Zean dan Lira melangkah masuk tanpa dicegat. Tak ada Pak Darman dengan peluit sakti dan catatan dosa pagi. Hanya gerimis sisa semalam yang masih menempel di paving, membuat udara terasa basah dan bau besi.
Zean melirik Lira. "seperti nya pak Darman sadar kalau dia bukan NPC.”
Lira mengangkat alis. “Atau dia bosen liat muka kamu tiap hari.”
Mereka masuk tanpa pemeriksaan. Kantin yang biasanya sudah hidup sejak matahari naik, kini hanya menebar aroma minyak goreng bekas dan rolling door yang menggantung setengah. Halaman sekolah tidak seperti biasanya,tak ada tawa, tak ada yang duduk di tangga sambil pura-pura baca buku, tak ada pasangan remaja yang adu diam karena salah paham soal status WA.
Beberapa siswa berjalan cepat, sebagian pakai masker, beberapa batuk pelan sambil menunduk. Suasana seperti ruang tunggu rumah sakit, bukan sekolah.
Di dinding lorong, selebaran baru tertempel dengan huruf besar yang mencolok:
“WASPADA: DEMAM MISTERIUS!
Segera lapor jika mengalami gejala berikut:
– Demam tinggi
– Mual
– Kehilangan orientasi
– Agresi mendadak”
Zean berhenti membaca. “Kayak daftar efek samping obat gagal.”
Lira memandangi selebaran lebih lama. “Atau kayak habis ngerjain tugas kelompok sendirian.”
__
“Kalau istirahat nanti kamu duluan ke kantin, ya,” kata Zean. “Biar aku bisa ambil tempat duduk favorit.”
“Yang deket kipas tapi jauh dari tanggung jawab?”
“Persis.”
Lira hanya mengangguk dan masuk ke kelas.
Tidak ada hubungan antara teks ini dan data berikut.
Lysine biosynthesis in an organism or community that the file does not name
Subsystem of SRR9206461.asm1 (Gibbons-Lab/2021_microbiome_course_data), a genome-scale metabolic model of an organism or community that the file does not name. It holds 7 reactions and 6 genes.
The model file names no subsystems; reactions are grouped by the subsystem or pathway that their identifiers have in BiGG, VMH, KEGG or MetaCyc.

reaction | equation | compartment | EC | gene rule | PMID
Dihydrodipicolinate reductase (NADH) reversible | 2,3-Dihydrodipicolinate + H+ + NADH -> NAD+ + 2,3,4,5-Tetrahydrodipicolinate | cytosol | 1.3.1.26 | k141_62_177 | -
L-2,3,4,5-tetrahydrodipicolinate N2-acetyltransferase | Acetyl-CoA + H2O + 2,3,4,5-Tetrahydrodipicolinate <-> CoA + N-Acetyl-L-2-amino-6-oxopimelate | cytosol | 2.3.1.-, 2.3.1.89 | k141_37_4 or k141_40_18 | -
E N-acetyl-L,L-diaminopimelate aminotransferase | L-Glutamate + N-Acetyl-L-2-amino-6-oxopimelate <-> 2-Oxoglutarate + N6-Acetyl-LL-2,6-diaminoheptanedioate | cytosol | 2.6.1.- | k141_38_320 | -
AACT | Acetyl-CoA + 2-Oxoglutarate + H2O + 2 H+ <-> CoA + 2 Hydroxybutane 1 2 4 tricarboxylate C7H7O7 | cytosol | - | k141_25_25 | -
HCITI | 2 Hydroxybutane 1 2 4 tricarboxylate C7H7O7 <-> Homoisocitrate C7H7O7 | cytosol | - | - | -
HICITD | Homoisocitrate C7H7O7 + NAD+ <-> 2 Oxoadipate + CO2 + 3 H+ + NADH | cytosol | - | k141_25_25 | -
N-acetyl-L,L-diaminopimelate deacetylase | H2O + N6-Acetyl-LL-2,6-diaminoheptanedioate <-> LL-2,6-Diaminoheptanedioate + Acetate | cytosol | 3.5.1.47 | k141_37_658 | -
Penicillin and cephalosporin biosynthesis - Burkholderia thailandensis H0587
KEGG pathway btz00311
Organism: Burkholderia thailandensis H0587 (Prokaryotes > Bacteria > Betaproteobacteria > Burkholderia)
Class: Metabolism > Biosynthesis of other secondary metabolites

Penicillins (Penams) and cephalosporins (cephems) are beta-lactam antibiotics containing 6-aminopenicillanate (6-APA) and 7-aminocephalosporanate (7-ACA) nuclei, respectively. 6-APA and 7-ACA are key intermediates for a variety of semisynthetic penicillin and cephalosporin derivatives. Penicillins are produced only by fungi, while cephalosporins (including cephamycins) are produced by fungi and bacteria. Both antibiotics are synthesized from L-2-aminoadipate, L-cysteine and L-valine through a common pathway. It starts with the condensation of these three amino acids by the non-ribosomal peptide synthetase to form the tripeptide delta-(L-2-aminoadipyl)-L-cysteinyl-D-valine (ACV). The linear ACV tripeptide is then converted to bicyclic isopenicillin N by isopenicillin N synthase, in which the beta-lactam ring is formed. Isopenicillin N is the branch point of penicillin and cephalosporin pathways.

## Reactions
- Penicillin => 6-Aminopenicillanate. Penicillin + H2O <=> Carboxylate + 6-Aminopenicillanate (R02170, EC 3.5.1.11). Catalysed by penicillin G amidase: BTL_3072.
- Penicillin => Penicilloic acid. Penicillin + H2O <=> Penicilloic acid (R06363, EC 3.5.2.6). Catalysed by beta-lactamase class A: bla (BTL_4218).

## Compounds on the map
L-Cysteine; L-Valine; Penicillin; Cephalosporin C; L-2-Aminoadipate; 6-Aminopenicillanate; Deacetylcephalosporin C; (7R)-7-(5-Carboxy-5-oxopentanoyl)aminocephalosporinate; delta-(L-2-Aminoadipyl)-L-cysteinyl-D-valine; Isopenicillin N; Penicillin N; Deacetoxycephalosporin C; Cephamycin C; Penicilloic acid; O-Carbamoyl-deacetylcephalosporin C; 7a-Hydroxy-O-carbamoyl-deacetylcephalosporin C; 7-Aminocephalosporanic acid; (7R)-7-(4-Carboxybutanamido)cephalosporanate

## Related pathways
- Lysine degradation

Zean juga melangkah ke kelasnya sendiri.
Tidak ada yang mencolok. Tidak ada alarm. Tapi semuanya terasa... sedikit bergeser. Seperti ada bagian kecil dari dunia yang mulai tidak pas, dan semua orang pura-pura tidak melihatnya.
Zean duduk di bangkunya, dekat jendela. Tempat paling strategis untuk melamun tanpa terlalu mencolok. Di sekitarnya, beberapa teman sekelasnya masuk satu per satu,lebih pelan dari biasanya, lebih diam.
Ayu, yang biasanya ribut soal idol K-Pop, hanya diam sambil menggulung-gulung earphone. Raka duduk tanpa membuka jaket, meski biasanya kepanasan tiap pagi. Bahkan Johan, si tukang gosip yang biasanya membuka pagi dengan kabar remeh, hanya berkata pendek:
“Lu denger berita semalam?”
Zean mengangkat bahu. “Yang mana? Aku langganan tiga.”
“Yang... ambulans depan rumah Bu Sinta.”
Zean menoleh. “Yang guru biologi?”
“Iya. Katanya dia tiba-tiba nyakar suaminya.”
“Romantis banget,” gumam Zean.
“Bukan kayak gitu juga Zean,katanya pingsan... atau ngamuk... nggak jelas gitulah. Pokoknya ada orang pakai APD yang angkut dia.” Johan hanya nyengir tipis, lalu menunduk.
Guru belum masuk. Bel belum bunyi. Tapi semua anak sudah di tempat, duduk diam, menunggu sesuatu yang bahkan mereka sendiri tidak tahu apa.
Di luar jendela, langit belum benar-benar cerah. Awan masih menggantung, berat. Ada sesuatu yang menggumpal di udara,bukan hanya kelembapan, tapi semacam... ketegangan tak kasat mata.
Zean melirik jam dinding. Lima menit lewat dari jadwal. Tidak ada guru. Tidak ada pengumuman.
Lalu pintu dibuka.
Bukan guru yang masuk. Tapi siswa lain. Nafasnya terengah, wajahnya pucat.
“UKS... ada yang... jatuh kejang-kejang,” katanya pelan.
Semua mata mengarah padanya.
Zean tidak berkata apa-apa. Tapi untuk pertama kalinya pagi itu, ia merasa sepenuhnya terjaga.
...
Sementara itu, di kelas Lira, Lira tidak benar-benar memperhatikan pelajaran. Atau lebih tepatnya, tidak ada pelajaran yang dimulai. Ibu Endah, wali kelas mereka, belum muncul sejak bel berbunyi sepuluh menit lalu. Sebagian murid masih berdiri, beberapa duduk tanpa membuka buku. Seolah semua sedang menunggu aba-aba yang tidak kunjung datang.
Lira duduk di baris tengah dekat jendela, diam sambil menatap keluar. Dari tempat duduknya, ia bisa melihat halaman sekolah. Beberapa anak tampak berjalan cepat, beberapa lainnya mondar-mandir seperti kehilangan arah. Ada yang duduk di tangga dekat taman kecil, menutup wajahnya, pundaknya berguncang pelan.
“Lu lihat nggak, tadi pagi?” bisik Dini, teman sebangkunya. “Katanya Pak Darman dibawa ke rumah sakit. Pingsan pas buka gerbang.”
Lira mengangguk pelan, tidak menjawab. Kepalanya masih memikirkan selebaran yang tadi tertempel di lorong. Bukan isinya yang mengganggu,tapi caranya tertempel. Tidak rapi. Miring, tergesa. Seperti ditempel oleh orang yang sedang dikejar waktu, atau ketakutan.
Pintu kelas sempat terbuka, kepala Pak Yono,guru olahraga,menengok sebentar.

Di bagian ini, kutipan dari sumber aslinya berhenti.